## Instructions to follow
Take each line below that has "Oxopalmitoyl" and copy it.

Saved data entries
Reaction sequence 2:
(1) Palmitoyl-CoA <=> trans-Hexadec-2-enoyl-CoA. Palmitoyl-CoA + FAD <=> trans-Hexadec-2-enoyl-CoA + FADH2 (R01279, EC 1.3.8.7, 1.3.99.-). Catalysed by acyl-CoA dehydrogenase: IC761_03295, IC761_03490, IC761_07920, IC761_14405, IC761_23020, IC761_24480, IC761_24660, IC761_24695, IC761_29015, IC761_29165, IC761_35095, IC761_35230; acyl-CoA dehydrogenase: IC761_27195.
(2) trans-Hexadec-2-enoyl-CoA <=> (S)-3-Hydroxyhexadecanoyl-CoA. (S)-3-Hydroxyhexadecanoyl-CoA <=> trans-Hexadec-2-enoyl-CoA + H2O (R04738, EC 4.2.1.17). Catalysed by enoyl-CoA hydratase: IC761_24260; 3-hydroxyacyl-CoA dehydrogenase / enoyl-CoA hydratase / 3-hydroxybutyryl-CoA epimerase: IC761_27185, IC761_34140.
(3) (S)-3-Hydroxyhexadecanoyl-CoA <=> 3-Oxopalmitoyl-CoA. (S)-3-Hydroxyhexadecanoyl-CoA + NAD+ <=> 3-Oxopalmitoyl-CoA + NADH + H+ (R04737, EC 1.1.1.35). Catalysed by 3-hydroxyacyl-CoA dehydrogenase / enoyl-CoA hydratase / 3-hydroxybutyryl-CoA epimerase: IC761_27185, IC761_34140; 3-hydroxyacyl-CoA dehydrogenase: IC761_05035.
(4) 3-Oxopalmitoyl-CoA <=> Tetradecanoyl-CoA + Acetyl-CoA. Reaction R03991. No gene of this genome is placed on this step.
(5) Tetradecanoyl-CoA <=> trans-Tetradec-2-enoyl-CoA. Tetradecanoyl-CoA + FAD <=> trans-Tetradec-2-enoyl-CoA + FADH2 (R03990, EC 1.3.8.7, 1.3.99.-). Catalysed by acyl-CoA dehydrogenase: IC761_03295, IC761_03490, IC761_07920, IC761_14405, IC761_23020, IC761_24480, IC761_24660, IC761_24695, IC761_29015, IC761_29165, IC761_35095, IC761_35230; acyl-CoA dehydrogenase: IC761_27195.
(6) trans-Tetradec-2-enoyl-CoA <=> (S)-3-Hydroxytetradecanoyl-CoA. (S)-3-Hydroxytetradecanoyl-CoA <=> trans-Tetradec-2-enoyl-CoA + H2O (R04740, EC 4.2.1.17). Catalysed by enoyl-CoA hydratase: IC761_24260; 3-hydroxyacyl-CoA dehydrogenase / enoyl-CoA hydratase / 3-hydroxybutyryl-CoA epimerase: IC761_27185, IC761_34140.
(7) (S)-3-Hydroxytetradecanoyl-CoA <=> 3-Oxotetradecanoyl-CoA. (S)-3-Hydroxytetradecanoyl-CoA + NAD+ <=> 3-Oxotetradecanoyl-CoA + NADH (R04739, EC 1.1.1.35). Catalysed by 3-hydroxyacyl-CoA dehydrogenase / enoyl-CoA hydratase / 3-hydroxybutyryl-CoA epimerase: IC761_27185, IC761_34140; 3-hydroxyacyl-CoA dehydrogenase: IC761_05035.
(8) 3-Oxotetradecanoyl-CoA <=> Lauroyl-CoA + Acetyl-CoA. Reaction R03858. No gene of this genome is placed on this step.
(9) Lauroyl-CoA <=> 2-trans-Dodecenoyl-CoA. Lauroyl-CoA + FAD <=> 2-trans-Dodecenoyl-CoA + FADH2 (R03857, EC 1.3.8.7, 1.3.99.-). Catalysed by acyl-CoA dehydrogenase: IC761_03295, IC761_03490, IC761_07920, IC761_14405, IC761_23020, IC761_24480, IC761_24660, IC761_24695, IC761_29015, IC761_29165, IC761_35095, IC761_35230; acyl-CoA dehydrogenase: IC761_27195.
(10) 2-trans-Dodecenoyl-CoA <=> (S)-3-Hydroxydodecanoyl-CoA. (S)-3-Hydroxydodecanoyl-CoA <=> 2-trans-Dodecenoyl-CoA + H2O (R04170, EC 4.2.1.17). Catalysed by enoyl-CoA hydratase: IC761_24260; 3-hydroxyacyl-CoA dehydrogenase / enoyl-CoA hydratase / 3-hydroxybutyryl-CoA epimerase: IC761_27185, IC761_34140.
(11) (S)-3-Hydroxydodecanoyl-CoA <=> 3-Oxododecanoyl-CoA. (S)-3-Hydroxydodecanoyl-CoA + NAD+ <=> 3-Oxododecanoyl-CoA + NADH + H+ (R04741, EC 1.1.1.35). Catalysed by 3-hydroxyacyl-CoA dehydrogenase / enoyl-CoA hydratase / 3-hydroxybutyryl-CoA epimerase: IC761_27185, IC761_34140; 3-hydroxyacyl-CoA dehydrogenase: IC761_05035.
(12) 3-Oxododecanoyl-CoA <=> Decanoyl-CoA + Acetyl-CoA. Reaction R04742. No gene of this genome is placed on this step.
(13) Decanoyl-CoA <=> trans-Dec-2-enoyl-CoA. Decanoyl-CoA + FAD <=> trans-Dec-2-enoyl-CoA + FADH2 (R04754, EC 1.3.8.7, 1.3.99.-). Catalysed by acyl-CoA dehydrogenase: IC761_03295, IC761_03490, IC761_07920, IC761_14405, IC761_23020, IC761_24480, IC761_24660, IC761_24695, IC761_29015, IC761_29165, IC761_35095, IC761_35230; acyl-CoA dehydrogenase: IC761_27195.
(14) trans-Dec-2-enoyl-CoA <=> (S)-Hydroxydecanoyl-CoA. (S)-Hydroxydecanoyl-CoA <=> trans-Dec-2-enoyl-CoA + H2O (R04744, EC 4.2.1.17). Catalysed by enoyl-CoA hydratase: IC761_24260; 3-hydroxyacyl-CoA dehydrogenase / enoyl-CoA hydratase / 3-hydroxybutyryl-CoA epimerase: IC761_27185, IC761_34140.
(15) (S)-Hydroxydecanoyl-CoA <=> 3-Oxodecanoyl-CoA. (S)-Hydroxydecanoyl-CoA + NAD+ <=> 3-Oxodecanoyl-CoA + NADH + H+ (R04743, EC 1.1.1.35). Catalysed by 3-hydroxyacyl-CoA dehydrogenase: IC761_05035.
(16) 3-Oxodecanoyl-CoA <=> Octanoyl-CoA + Acetyl-CoA. Reaction R03778. No gene of this genome is placed on this step.
(17) Octanoyl-CoA <=> trans-Oct-2-enoyl-CoA. Octanoyl-CoA + FAD <=> trans-Oct-2-enoyl-CoA + FADH2 (R03777, EC 1.3.8.7, 1.3.99.-). Catalysed by acyl-CoA dehydrogenase: IC761_03295, IC761_03490, IC761_07920, IC761_14405, IC761_23020, IC761_24480, IC761_24660, IC761_24695, IC761_29015, IC761_29165, IC761_35095, IC761_35230; acyl-CoA dehydrogenase: IC761_27195.
(18) trans-Oct-2-enoyl-CoA <=> (S)-3-Hydroxyoctanoyl-CoA. (S)-3-Hydroxyoctanoyl-CoA <=> trans-Oct-2-enoyl-CoA + H2O (R04746, EC 4.2.1.17). Catalysed by enoyl-CoA hydratase: IC761_24260; 3-hydroxyacyl-CoA dehydrogenase / enoyl-CoA hydratase / 3-hydroxybutyryl-CoA epimerase: IC761_27185, IC761_34140.
(19) (S)-3-Hydroxyoctanoyl-CoA <=> 3-Oxooctanoyl-CoA. (S)-3-Hydroxyoctanoyl-CoA + NAD+ <=> 3-Oxooctanoyl-CoA + NADH + H+ (R04745, EC 1.1.1.35). Catalysed by 3-hydroxyacyl-CoA dehydrogenase / enoyl-CoA hydratase / 3-hydroxybutyryl-CoA epimerase: IC761_27185, IC761_34140; 3-hydroxyacyl-CoA dehydrogenase: IC761_05035.
(20) 3-Oxooctanoyl-CoA <=> Hexanoyl-CoA + Acetyl-CoA. Reaction R04747. No gene of this genome is placed on this step.
(21) Hexanoyl-CoA <=> trans-Hex-2-enoyl-CoA. Hexanoyl-CoA + FAD <=> trans-Hex-2-enoyl-CoA + FADH2 (R04751, EC 1.3.8.7, 1.3.99.-). Catalysed by acyl-CoA dehydrogenase: IC761_03295, IC761_03490, IC761_07920, IC761_14405, IC761_23020, IC761_24480, IC761_24660, IC761_24695, IC761_29015, IC761_29165, IC761_35095, IC761_35230; acyl-CoA dehydrogenase: IC761_27195.
(22) trans-Hex-2-enoyl-CoA <=> (S)-Hydroxyhexanoyl-CoA. (S)-Hydroxyhexanoyl-CoA <=> trans-Hex-2-enoyl-CoA + H2O (R04749, EC 4.2.1.17). Catalysed by enoyl-CoA hydratase: IC761_24260; 3-hydroxyacyl-CoA dehydrogenase / enoyl-CoA hydratase / 3-hydroxybutyryl-CoA epimerase: IC761_27185, IC761_34140.
(23) (S)-Hydroxyhexanoyl-CoA <=> 3-Oxohexanoyl-CoA. (S)-Hydroxyhexanoyl-CoA + NAD+ <=> 3-Oxohexanoyl-CoA + NADH + H+ (R04748, EC 1.1.1.35). Catalysed by 3-hydroxyacyl-CoA dehydrogenase / enoyl-CoA hydratase / 3-hydroxybutyryl-CoA epimerase: IC761_27185, IC761_34140; 3-hydroxyacyl-CoA dehydrogenase: IC761_05035.
(24) 3-Oxohexanoyl-CoA <=> Butanoyl-CoA + Acetyl-CoA. Acetyl-CoA + Butanoyl-CoA <=> CoA + 3-Oxohexanoyl-CoA (R01177, EC 2.3.1.9). Catalysed by acetyl-CoA C-acetyltransferase: IC761_02845, IC761_05045, IC761_07215, IC761_10605, IC761_14830, IC761_21410, IC761_21540, IC761_24720, IC761_27190, IC761_31100, IC761_32815, IC761_34145.
(25) Butanoyl-CoA <=> Crotonoyl-CoA. Butanoyl-CoA + FAD <=> FADH2 + Crotonoyl-CoA (R01175, EC 1.3.8.7, 1.3.99.-). Catalysed by acyl-CoA dehydrogenase: IC761_03295, IC761_03490, IC761_07920, IC761_14405, IC761_23020, IC761_24480, IC761_24660, IC761_24695, IC761_29015, IC761_29165, IC761_35095, IC761_35230; acyl-CoA dehydrogenase: IC761_27195.
(26) Crotonoyl-CoA <=> (S)-3-Hydroxybutanoyl-CoA. (S)-3-Hydroxybutanoyl-CoA <=> Crotonoyl-CoA + H2O (R03026, EC 4.2.1.150, 4.2.1.17). Catalysed by enoyl-CoA hydratase: IC761_24260; short-chain-enoyl-CoA hydratase: IC761_09895; 3-hydroxyacyl-CoA dehydrogenase / enoyl-CoA hydratase / 3-hydroxybutyryl-CoA epimerase: IC761_27185, IC761_34140.
(27) (S)-3-Hydroxybutanoyl-CoA <=> Acetoacetyl-CoA. (S)-3-Hydroxybutanoyl-CoA + NAD+ <=> Acetoacetyl-CoA + NADH + H+ (R01975, EC 1.1.1.35). Catalysed by 3-hydroxyacyl-CoA dehydrogenase / enoyl-CoA hydratase / 3-hydroxybutyryl-CoA epimerase: IC761_27185, IC761_34140; 3-hydroxyacyl-CoA dehydrogenase: IC761_05035.
(28) Acetoacetyl-CoA <=> Acetyl-CoA. 2 Acetyl-CoA <=> CoA + Acetoacetyl-CoA (R00238, EC 2.3.1.9). Catalysed by acetyl-CoA C-acetyltransferase: IC761_02845, IC761_05045, IC761_07215, IC761_10605, IC761_14830, IC761_21410, IC761_21540, IC761_24720, IC761_27190, IC761_31100, IC761_32815, IC761_34145.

## Solution to the problem
(3) (S)-3-Hydroxyhexadecanoyl-CoA <=> 3-Oxopalmitoyl-CoA. (S)-3-Hydroxyhexadecanoyl-CoA + NAD+ <=> 3-Oxopalmitoyl-CoA + NADH + H+ (R04737, EC 1.1.1.35). Catalysed by 3-hydroxyacyl-CoA dehydrogenase / enoyl-CoA hydratase / 3-hydroxybutyryl-CoA epimerase: IC761_27185, IC761_34140; 3-hydroxyacyl-CoA dehydrogenase: IC761_05035.
(4) 3-Oxopalmitoyl-CoA <=> Tetradecanoyl-CoA + Acetyl-CoA. Reaction R03991. No gene of this genome is placed on this step.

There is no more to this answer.